Notwithstanding the foregoing, for purposes of
paragraphs 1(c) and 1(d) above, the term "Remy" and the term
"Losi Entities" shall be expanded to include any Permitted
Transferees of either Remy or any of the Losi Entities who
agree to be bound by the provisions hereof. For purposes of
this Agreement, the term "Permitted Transferee" shall mean
(i) a transferor's spouse and lineal descendants; (ii) a
transferor's successors, personal representatives and heirs;
(iii) any trustee of any trust created primarily for the
benefit of any or all of such spouse and lineal descendants
(but that may include beneficiaries that are charities) or of
any revocable trust created by a transferor; (iv) following
the death of a transferor, all beneficiaries under any such
trust; (v) the transferor, in the case of a transfer from any
Permitted Transferee back to its transferor; (vi) any entity
all of the equity of which is directly or indirectly owned by
the transferor or any of the foregoing; and (vii) in the case
of Remy, Remy's partners.
2. Stock Splits, Stock Dividends, etc. In the
event of any stock split, stock dividend, recapitalization,
reorganization, or the like, any securities issued with
respect to the Stock shall become Stock for purposes of this
Agreement.
3. Termination. This Agreement and the
obligations of the parties hereunder shall become effective
upon consummation of Remy's acquisition of shares under the
Purchase Agreement (the "Effective Date") and shall terminate
on the earlier to occur of December 31, 2007, or the date on
which Remy transfers all of the Stock owned by it to its
partners; provided, however, that in no event shall Remy
transfer all of the Stock owned by it to its partners until
the earlier to occur of: (a) five (5) years from the
Effective Date; or (b) the date on which Remy ceases to exist
as a partnership.
4. Right of First Offer. Each of the Losi
Entities and Remy agree that beginning with the Effective
Date and continuing until termination:
(a) If any of the Losi Entities (for purposes
of this Section 4(a), the "Offeror") desires to sell or
transfer any of its Stock to anyone other than a Permitted
Transferee, the Offeror shall follow the procedures set forth
below:
(i) The Offeror shall deliver a written notice
(a "First Offer Notice") to Remy, which notice shall set
forth all material terms and conditions, including, but not
limited to, the number of shares offered (the "Offered
Shares") and the purchase price on which the Offeror desires
to sell the Offered Shares.
(ii) During the fifteen (15) day period after a
First Offer Notice is duly given (the "Remy Offer Period"),
Remy shall have an option to purchase all of the Offered
Shares on the terms contained in the First Offer Notice. If
Remy exercises said option, Remy shall deliver a written
notice to the Offeror indicating said exercise and the number
of shares it desires to purchase (the "Acceptance"). Payment
with respect to the Offered Shares so purchased shall be due
within five (5) business days of delivery of the Acceptance.
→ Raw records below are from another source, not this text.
One subsystem of AGORA2 Schlesneria paludicola DSM 18645, a genome-scale metabolic model of Schlesneria paludicola DSM 18645, version 2.01: 16 reactions and 12 genes.

reaction | equation | compartment | EC | gene rule | PMID
1,4-beta-D-Glucan glucohydrolase | cellobiose + H2O -> 2 D-glucose | cytosol | 3.2.1.21 | g.24393.CDS.8319 or g.24393.CDS.7836 | -
beta-glucosidase (methyl-alpha-D-glucoside) | H2O + alpha-Methyl-D-glucoside <-> D-glucose + methanol | cytosol | 3.2.1.21 | g.24393.CDS.8319 | -
beta-glucosidase | H2O + beta-Methylglucoside <-> D-glucose + methanol | cytosol | 3.2.1.21 | g.24393.CDS.8319 | -
beta-fructofuranosidase | H2O + Sucrose 6-phosphate -> D-Fructose + D-Glucose 6-phosphate | cytosol | 3.2.1.26 | - | -
glycogen synthase (ADPGlc) | ADP alpha-D-glucoside(2-) -> ADP + Glycogen + H+ | cytosol | 2.4.1.21 | g.24393.CDS.1966 | -
glycogen phosphorylase | Glycogen + phosphate -> D-Glucose 1-phosphate | cytosol | - | g.24393.CDS.7868 or g.24393.CDS.859 | -
3 phospho D glyceroyl phosphate alpha D glucose 1 phosphate 6 phosphotransferase | 3-Phospho-D-glyceroyl phosphate + D-Glucose 1-phosphate <-> 3-Phospho-D-glycerate + Alpha-D-Glucose 1,6-bisphosphate | cytosol | - | g.24393.CDS.2922 or g.24393.CDS.8585 | -
Glucose-1-phosphate cytidylyltransferase (EC 2.7.7.33) | CTP + D-Glucose 1-phosphate + H+ <-> CDPglucose + Diphosphate | cytosol | 2.7.7.33 | g.24393.CDS.8458 | -
maltose-6-phosphate hydrolase | H2O + Maltose 6-phosphate -> D-Glucose 6-phosphate + D-glucose | cytosol | 3.2.1.122 | - | -
maltose trehalose isomerase | Trehalose <-> Maltose | cytosol | 5.4.99.16 | g.24393.CDS.3833 or g.24393.CDS.4509 | -
Amylomaltase (maltotriose) | Maltose + maltotriose -> D-glucose + Maltotetraose | cytosol | 2.4.1.25 | g.24393.CDS.7678 | -
Amylomaltase (maltotetraose) | Maltose + Maltotetraose -> D-glucose + maltopentaose | cytosol | 2.4.1.25 | g.24393.CDS.7678 | -
Amylomaltase (maltopentaose) | Maltose + maltopentaose -> D-glucose + Maltohexaose | cytosol | 2.4.1.25 | g.24393.CDS.7678 | -
Amylomaltase (maltohexaose) | Maltose + Maltohexaose -> D-glucose + maltoheptaose | cytosol | 2.4.1.25 | g.24393.CDS.7678 | -
Alpha-Glucosidase | H2O + Maltose -> 2 D-glucose | cytosol | 3.2.1.20 | g.24393.CDS.4825 | -
trehalose-6-phosphate hydrolase | H2O + alpha,alpha-Trehalose 6-phosphate -> D-Glucose 6-phosphate + D-glucose | cytosol | 3.2.1.93 | - | -

Genes: g.24393.CDS.7678, g.24393.CDS.8319, g.24393.CDS.7836, g.24393.CDS.2922, g.24393.CDS.8585, g.24393.CDS.8458, g.24393.CDS.7868, g.24393.CDS.859, g.24393.CDS.1966, g.24393.CDS.4825, g.24393.CDS.3833, g.24393.CDS.4509

Subsystem: Starch and sucrose metabolism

(iii) If Remy has not exercised its option to
purchase all of the Offered Shares on the terms contained in
the First Offer Notice by the end of the Remy Offer Period,
the Offeror shall be free during the thirty (30) day period
thereafter to dispose of the Offered Shares to any other Losi
Entity or to any third party pursuant to terms and conditions
no more favorable (including, but not limited to, price and
payment terms) to the Offeror than as set forth in the First
Offer Notice. If the Offeror has not disposed of all of the
Offered Shares within this thirty (30) day period, the
remaining Offered Shares will again be subject to this
Section 4(a).
(b) If Remy desires to sell or transfer any of
its Stock to anyone other than a Permitted Transferee, Remy
shall follow the procedures set forth below:
(i) Remy shall deliver a First Offer Notice to
each of the Losi Entities, which notice shall set forth all
material terms and conditions, including, but not limited to,
the Offered Shares and the purchase price on which Remy
desires to sell the Offered Shares.
(ii) During the fifteen (15) day period after a
First Offer Notice is duly given (the "Losi Offer Period"),
each of the Losi Entities shall have an option to purchase at
least that portion of the Offered Shares equal to a fraction,
the numerator of which shall be the percentage interest in
the Company then owned by such Losi Entity and the
denominator of which shall be the total percentage interest
in the Company then owned by all other Losi Entities (the
"Percentage Interest"), or more than its Percentage Interest,
if available, on the terms contained in the First Offer
Notice. Each Losi Entity desiring to exercise such option
shall deliver an Acceptance to Remy, which Acceptance shall
indicate the number of shares such party desires to purchase.
If each Losi Entity delivers an Acceptance to Remy indicating
that it would like to purchase its Percentage Interest of the
Offered Shares, then each Losi Entity shall be entitled to
purchase Offered Shares based on its Percentage Interest. If
one (1), or more than one (1), Losi Entity desires to
purchase more than its Percentage Interest of the Offered
Shares and there are not a sufficient number of Offered
Shares to satisfy all Acceptances, each Losi Entity that has
delivered an Acceptance shall first be entitled to purchase
Offered Shares based on its Percentage Interest, and the
remainder of the Offered Shares shall be allocated among
those Losi Entities desiring to purchase in excess of their
Percentage Interest pro-rata in proportion to such Losi
Entities' respective interests. If Remy does not receive
Acceptances for all of the Offered Shares by the end of the
Losi Offer Period, none of the Acceptances received shall be
given effect and Remy shall be free to proceed under
paragraph (iii), below. Payment with respect to the Offered
Shares shall be due within five (5) business days of delivery
of the Acceptance.
(iii) If Remy does not receive Acceptances for
all of the Offered Shares by the end of the Losi Offer
Period, Remy shall be free during the thirty (30) day period
thereafter to dispose of the Offered Shares to any third
party pursuant to terms and conditions no more favorable
(including, but not limited to, price and payment terms) to
Remy than as set forth in the First Offer Notice.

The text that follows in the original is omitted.